“Risk
and robustness in RL: Nothing ventured, nothing gained”
In this talk I will start from
giving a broad overview of my research, focusing on the essential elements
needed for scaling reinforcement learning to real-world problems. I
will present a scheme called "extended intelligence" that concerns
the design of systems that participate as responsible, aware and robust
elements of more complex systems. I will then deep dive into the
question of how to create control policies from existing historical data and
how to sample trajectories so that future control policies would
have less uncertain return. This question has been central in reinforcement
learning in the last decade if not more, and involves methods from statistics,
optimization, and control theory. We will focus on one the possible remedies to
uncertainty in sequential decision problems: using risk measures such as the
conditional value-at-risk as the objective to be optimized rather than the
ubiquitous expected reward. We consider the complexity and efficiency of
evaluating and optimizing risk measures. Our main theme is that considering
risk is essential to obtain resilience to model uncertainty
and model mismatch. We then turn our attention to online approaches
that adapt on-the-fly to the level of uncertainty of a given trajectory, thus
achieving robustness without being overly conservative. If time permits, I will
shortly discuss a couple of real-world applications my group has been working:
one in energy management and one in healthcare.
Shie Mannor graduated from the
Technion – Israel Institute of Technology with a BSc in electrical engineering
and BA in mathematics (both summa cum laude) in 1996. After that, he spent
almost four years as an intelligence officer with the Israeli Defense Forces.

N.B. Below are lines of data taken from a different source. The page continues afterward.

- C00002_ATP [cytoplasmic] + C04317_1-Organyl-2-lyso-sn-glycero-3-phosphocholine [extracellular] + C00001 [cytoplasmic] -> C00008_ADP [cytoplasmic] + C00009_Orthophosphate [cytoplasmic] + C04317_1-Organyl-2-lyso-sn-glycero-3-phosphocholine [cytoplasmic]. 1.0 H2O (cyto) + 1.0 1-Organyl-2-lyso-sn-glycero-3-phosphocholine (extr) + 1.0 ATP (cyto) => 1.0 ADP (cyto) + 1.0 Orthophosphate (cyto) + 1.0 1-Organyl-2-lyso-sn-glycero-3-phosphocholine (cyto), no gene assigned.
- C05980_Cardiolipin [extracellular] + C00002_ATP [cytoplasmic] + C04317_1-Organyl-2-lyso-sn-glycero-3-phosphocholine [cytoplasmic] + C00001 [cytoplasmic] -> C00008_ADP [cytoplasmic] + C05980_Cardiolipin [cytoplasmic] + C00009_Orthophosphate [cytoplasmic] + C04317_1-Organyl-2-lyso-sn-glycero-3-phosphocholine [extracellular]. 1.0 H2O (cyto) + 1.0 ATP (cyto) + 1.0 Cardiolipin (extr) + 1.0 1-Organyl-2-lyso-sn-glycero-3-phosphocholine (cyto) => 1.0 1-Organyl-2-lyso-sn-glycero-3-phosphocholine (extr) + 1.0 Cardiolipin (cyto) + 1.0 ADP (cyto) + 1.0 Orthophosphate (cyto), no gene assigned.
- C04233_2-Acyl-sn-glycero-3-phosphocholine [cytoplasmic] + C00002_ATP [cytoplasmic] + C04317_1-Organyl-2-lyso-sn-glycero-3-phosphocholine [extracellular] + C00001 [cytoplasmic] -> C04233_2-Acyl-sn-glycero-3-phosphocholine [extracellular] + C00008_ADP [cytoplasmic] + C00009_Orthophosphate [cytoplasmic] + C04317_1-Organyl-2-lyso-sn-glycero-3-phosphocholine [cytoplasmic]. 1.0 H2O (cyto) + 1.0 1-Organyl-2-lyso-sn-glycero-3-phosphocholine (extr) + 1.0 2-Acyl-sn-glycero-3-phosphocholine (cyto) + 1.0 ATP (cyto) => 1.0 2-Acyl-sn-glycero-3-phosphocholine (extr) + 1.0 ADP (cyto) + 1.0 Orthophosphate (cyto) + 1.0 1-Organyl-2-lyso-sn-glycero-3-phosphocholine (cyto), no gene assigned.
- C00002_ATP [cytoplasmic] + C04317_1-Organyl-2-lyso-sn-glycero-3-phosphocholine [extracellular] + C00157_Phosphatidylcholine [cytoplasmic] + C00001 [cytoplasmic] -> C00008_ADP [cytoplasmic] + C00009_Orthophosphate [cytoplasmic] + C00157_Phosphatidylcholine [extracellular] + C04317_1-Organyl-2-lyso-sn-glycero-3-phosphocholine [cytoplasmic]. 1.0 Phosphatidylcholine (cyto) + 1.0 H2O (cyto) + 1.0 1-Organyl-2-lyso-sn-glycero-3-phosphocholine (extr) + 1.0 ATP (cyto) => 1.0 Phosphatidylcholine (extr) + 1.0 ADP (cyto) + 1.0 Orthophosphate (cyto) + 1.0 1-Organyl-2-lyso-sn-glycero-3-phosphocholine (cyto), no gene assigned.
- C02737_Phosphatidylserine [cytoplasmic] + C00002_ATP [cytoplasmic] + C04317_1-Organyl-2-lyso-sn-glycero-3-phosphocholine [extracellular] + C00001 [cytoplasmic] -> C00008_ADP [cytoplasmic] + C02737_Phosphatidylserine [extracellular] + C00009_Orthophosphate [cytoplasmic] + C04317_1-Organyl-2-lyso-sn-glycero-3-phosphocholine [cytoplasmic]. 1.0 H2O (cyto) + 1.0 1-Organyl-2-lyso-sn-glycero-3-phosphocholine (extr) + 1.0 Phosphatidylserine (cyto) + 1.0 ATP (cyto) => 1.0 Phosphatidylserine (extr) + 1.0 ADP (cyto) + 1.0 Orthophosphate (cyto) + 1.0 1-Organyl-2-lyso-sn-glycero-3-phosphocholine (cyto), no gene assigned.
- C00002_ATP [cytoplasmic] + C05973_2-Acyl-sn-glycero-3-phosphoethanolamine [cytoplasmic] + C04317_1-Organyl-2-lyso-sn-glycero-3-phosphocholine [extracellular] + C00001 [cytoplasmic] -> C00008_ADP [cytoplasmic] + C00009_Orthophosphate [cytoplasmic] + C05973_2-Acyl-sn-glycero-3-phosphoethanolamine [extracellular] + C04317_1-Organyl-2-lyso-sn-glycero-3-phosphocholine [cytoplasmic]. 1.0 H2O (cyto) + 1.0 1-Organyl-2-lyso-sn-glycero-3-phosphocholine (extr) + 1.0 2-Acyl-sn-glycero-3-phosphoethanolamine (cyto) + 1.0 ATP (cyto) => 1.0 2-Acyl-sn-glycero-3-phosphoethanolamine (extr) + 1.0 ADP (cyto) + 1.0 Orthophosphate (cyto) + 1.0 1-Organyl-2-lyso-sn-glycero-3-phosphocholine (cyto), no gene assigned.
- C04230_1-Acyl-sn-glycero-3-phosphocholine [cytoplasmic] + C00865_Phospholipid [extracellular] + C00002_ATP [cytoplasmic] + C00001 [cytoplasmic] -> C04230_1-Acyl-sn-glycero-3-phosphocholine [extracellular] + C00008_ADP [cytoplasmic] + C00865_Phospholipid [cytoplasmic] + C00009_Orthophosphate [cytoplasmic]. 1.0 H2O (cyto) + 1.0 ATP (cyto) + 1.0 1-Acyl-sn-glycero-3-phosphocholine (cyto) + 1.0 Phospholipid (extr) => 1.0 1-Acyl-sn-glycero-3-phosphocholine (extr) + 1.0 ADP (cyto) + 1.0 Orthophosphate (cyto) + 1.0 Phospholipid (cyto), no gene assigned.
- C05980_Cardiolipin [extracellular] + C00865_Phospholipid [cytoplasmic] + C00002_ATP [cytoplasmic] + C00001 [cytoplasmic] -> C00008_ADP [cytoplasmic] + C05980_Cardiolipin [cytoplasmic] + C00865_Phospholipid [extracellular] + C00009_Orthophosphate [cytoplasmic]. 1.0 H2O (cyto) + 1.0 ATP (cyto) + 1.0 Cardiolipin (extr) + 1.0 Phospholipid (cyto) => 1.0 Cardiolipin (cyto) + 1.0 ADP (cyto) + 1.0 Orthophosphate (cyto) + 1.0 Phospholipid (extr), no gene assigned.
- C00865_Phospholipid [extracellular] + C00002_ATP [cytoplasmic] + C00681_1-Acyl-sn-glycerol 3-phosphate [cytoplasmic] + C00001 [cytoplasmic] -> C00008_ADP [cytoplasmic] + C00865_Phospholipid [cytoplasmic] + C00009_Orthophosphate [cytoplasmic] + C00681_1-Acyl-sn-glycerol 3-phosphate [extracellular]. 1.0 H2O (cyto) + 1.0 ATP (cyto) + 1.0 1-Acyl-sn-glycerol 3-phosphate (cyto) + 1.0 Phospholipid (extr) => 1.0 1-Acyl-sn-glycerol 3-phosphate (extr) + 1.0 ADP (cyto) + 1.0 Orthophosphate (cyto) + 1.0 Phospholipid (cyto), no gene assigned.
- C05980_Cardiolipin [extracellular] + C00865_Phospholipid [cytoplasmic] + C00002_ATP [cytoplasmic] + C00001 [cytoplasmic] -> C00008_ADP [cytoplasmic] + C05980_Cardiolipin [cytoplasmic] + C00865_Phospholipid [extracellular] + C00009_Orthophosphate [cytoplasmic]. 1.0 H2O (cyto) + 1.0 ATP (cyto) + 1.0 Cardiolipin (extr) + 1.0 Phospholipid (cyto) => 1.0 Cardiolipin (cyto) + 1.0 ADP (cyto) + 1.0 Orthophosphate (cyto) + 1.0 Phospholipid (extr), no gene assigned.
- C00865_Phospholipid [cytoplasmic] <-> C00865_Phospholipid [extracellular]. 1.0 Phospholipid (cyto) <=> 1.0 Phospholipid (extr), no gene assigned.
- C00865_Phospholipid [extracellular] + C00002_ATP [cytoplasmic] + C05973_2-Acyl-sn-glycero-3-phosphoethanolamine [cytoplasmic] + C00001 [cytoplasmic] -> C00008_ADP [cytoplasmic] + C00865_Phospholipid [cytoplasmic] + C00009_Orthophosphate [cytoplasmic] + C05973_2-Acyl-sn-glycero-3-phosphoethanolamine [extracellular]. 1.0 H2O (cyto) + 1.0 2-Acyl-sn-glycero-3-phosphoethanolamine (cyto) + 1.0 ATP (cyto) + 1.0 Phospholipid (extr) => 1.0 2-Acyl-sn-glycero-3-phosphoethanolamine (extr) + 1.0 ADP (cyto) + 1.0 Orthophosphate (cyto) + 1.0 Phospholipid (cyto), no gene assigned.
- C00865_Phospholipid [cytoplasmic] + C00002_ATP [cytoplasmic] + C00001 [cytoplasmic] -> C00008_ADP [cytoplasmic] + C00865_Phospholipid [extracellular] + C00009_Orthophosphate [cytoplasmic]. 1.0 H2O (cyto) + 1.0 ATP (cyto) + 1.0 Phospholipid (cyto) => 1.0 ADP (cyto) + 1.0 Orthophosphate (cyto) + 1.0 Phospholipid (extr), no gene assigned.
- C04233_2-Acyl-sn-glycero-3-phosphocholine [cytoplasmic] + C00865_Phospholipid [extracellular] + C00002_ATP [cytoplasmic] + C00001 [cytoplasmic] -> C04233_2-Acyl-sn-glycero-3-phosphocholine [extracellular] + C00008_ADP [cytoplasmic] + C00865_Phospholipid [cytoplasmic] + C00009_Orthophosphate [cytoplasmic]. 1.0 H2O (cyto) + 1.0 2-Acyl-sn-glycero-3-phosphocholine (cyto) + 1.0 ATP (cyto) + 1.0 Phospholipid (extr) => 1.0 2-Acyl-sn-glycero-3-phosphocholine (extr) + 1.0 ADP (cyto) + 1.0 Orthophosphate (cyto) + 1.0 Phospholipid (cyto), no gene assigned.
- C02737_Phosphatidylserine [cytoplasmic] + C00865_Phospholipid [extracellular] + C00002_ATP [cytoplasmic] + C00001 [cytoplasmic] -> C00008_ADP [cytoplasmic] + C02737_Phosphatidylserine [extracellular] + C00865_Phospholipid [cytoplasmic] + C00009_Orthophosphate [cytoplasmic]. 1.0 H2O (cyto) + 1.0 Phosphatidylserine (cyto) + 1.0 ATP (cyto) + 1.0 Phospholipid (extr) => 1.0 Phosphatidylserine (extr) + 1.0 ADP (cyto) + 1.0 Orthophosphate (cyto) + 1.0 Phospholipid (cyto), no gene assigned.
- C04438_1-Acyl-sn-glycero-3-phosphoethanolamine [cytoplasmic] + C00865_Phospholipid [extracellular] + C00002_ATP [cytoplasmic] + C00001 [cytoplasmic] -> C00008_ADP [cytoplasmic] + C04438_1-Acyl-sn-glycero-3-phosphoethanolamine [extracellular] + C00865_Phospholipid [cytoplasmic] + C00009_Orthophosphate [cytoplasmic]. 1.0 H2O (cyto) + 1.0 ATP (cyto) + 1.0 1-Acyl-sn-glycero-3-phosphoethanolamine (cyto) + 1.0 Phospholipid (extr) => 1.0 1-Acyl-sn-glycero-3-phosphoethanolamine (extr) + 1.0 ADP (cyto) + 1.0 Orthophosphate (cyto) + 1.0 Phospholipid (cyto), no gene assigned.
- C04230_1-Acyl-sn-glycero-3-phosphocholine [cytoplasmic] + C00002_ATP [cytoplasmic] + C00416_Phosphatidate [extracellular] + C00001 [cytoplasmic] -> C04230_1-Acyl-sn-glycero-3-phosphocholine [extracellular] + C00008_ADP [cytoplasmic] + C00009_Orthophosphate [cytoplasmic] + C00416_Phosphatidate [cytoplasmic]. 1.0 H2O (cyto) + 1.0 ATP (cyto) + 1.0 1-Acyl-sn-glycero-3-phosphocholine (cyto) + 1.0 Phosphatidate (extr) => 1.0 1-Acyl-sn-glycero-3-phosphocholine (extr) + 1.0 ADP (cyto) + 1.0 Orthophosphate (cyto) + 1.0 Phosphatidate (cyto), no gene assigned.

He earned his Ph.D. in electrical engineering from the Technion in 2002, under
the supervision of Nahum Shimkin. He was a Fulbright postdoctoral associate
with LIDS (MIT), working with John Tsitsiklis for two years. He was in the
Department of Electrical and Computer Engineering at McGill University from July
2004 to August 2010, where he held a Canada Research Chair in Machine Learning
from 2005 to 2009. He has been a professor with the Department of Electrical
Engineering at the Technion since 2008.